Этот Ливенс был боек на язык и немножко смутил Рембрандта.
– Я рисую… – начал было Рембрандт и осекся.
– Зачем?
– Разве это обязательно – зачем?
– Конечно! Не ради же того, чтобы пачкать бумагу. Как тебя звать?
Рембрандт назвался.
– А фамилия?
– Ван Рейн.
– Ого! Знатная фамилия.
– Нет, – возразил Рембрандт, – просто небольшая реклама. Чтобы не путали отцовские мешки с
– Так вот, Рембрандт, ты должен твердо занять твое место в жизни. А просто так – это ни к чему.
– Разве ты уже занял?
– Наверно, займу.
– Каким же образом? – Рембрандт чувствовал себя несколько растерянным перед этим Яном, который казался явным выскочкой.
– Я хожу к самому господину Сваненбюргу. Ты должен его знать. Он живет недалеко отсюда. У него жена итальянка. Он привез ее оттуда. А в Италии изучал великих мастеров.
– И давно ты ходишь к нему?
– Нет, всего месяц. Если ты серьезно задумал рисовать – надо пойти к нему. Покажи мне тетрадь.
Рембрандт неохотно передал Ливенсу заветную тетрадь. Тот быстро-быстро полистал ее. Потом как бы одумался и снова принялся листать. Но уже медленнее. А потом сказал:
– Я не думал, что так… – Он внимательно посмотрел на Рембрандта. – И давно рисуешь?

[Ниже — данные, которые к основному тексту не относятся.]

Organism: Canis lupus familiaris
Source: Gene Ontology annotations
Aspect: cellular component
Further genes annotated only to more specific terms: 1062
Evidence codes: IEA electronic annotation

Genes annotated directly (1):
- VRK2 (VRK serine/threonine kinase 2): located in, IEA

GO term: organelle envelope
A double membrane structure enclosing an organelle, including two lipid bilayers and the region between them. In some cases, an organelle envelope may have more than two membranes.
Identifier: GO:0031967
Parent terms: is a cellular anatomical structure; part of membrane-bounded organelle; part of intracellular organelle
Child terms with annotated genes: nuclear envelope (294); mitochondrial envelope (786); organelle inner membrane (523); organelle outer membrane (185); organelle envelope lumen (81)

– Нет, может, год. А может, два.
– Так не годится. Ты должен знать точно. Разве это трудно? Здесь я вижу отличные наброски. – Он вернул тетрадь. – Я живу близко. Мы можем пообедать у меня. А потом сходим к мастеру.
– Зачем? – Что-то мужицкое вдруг вылезло наружу: неуклюжее, медлительное, неуверенное в себе.
– Вот видишь? – сказал Ливенс. – Ты даже не знаешь, зачем идут к мастеру.
Рембрандт стал угрюмым. Его покоробила эта хватка нового знакомца. Надо же подумать, прежде чем идти к такой знаменитости, который побывал в Италии и у которого, должно быть, свои ученики, а может, целая школа.
– Надо решать, ван Рейн. Время не ждет. Скажу тебе откровенно: ты мне нравишься. Я по твоим рисункам вижу – твердая рука. И ты уже должен знать, чего тебе надо. А если не знаешь – то постарайся понять себя. И найти в жизни место твое…
Рембрандт был удивлен: этот Ливенс произносит свои слова или повторяет чужие? Во всяком случае, наверное, есть что-то верное в его настоятельных обращениях к нему, Рембрандту.
– А это удобно? – сказал он.
– Что?
– Идти к тебе, а потом – к нему.
– Идем, – настоятельно пригласил Ливенс.
Рембрандт колебался. А потом пробасил чужим голосом:
– Хорошо.
Жребий брошен
Он встретил ее у башмачника. Забежала по срочному делу: у нее сломался каблук. Это была крестьянская девушка – кровь с молоком. Башмачник – такой расплывшийся от излишнего потребления
– Такая ножка – и такая туфелька! Что же делать?
У него лоснились глаза. А она хохотала, держа в руках тяжелую корзину с провизией.
– Молодой человек, – сказал башмачник, – на твоем месте я бы взял у девушки эту ношу.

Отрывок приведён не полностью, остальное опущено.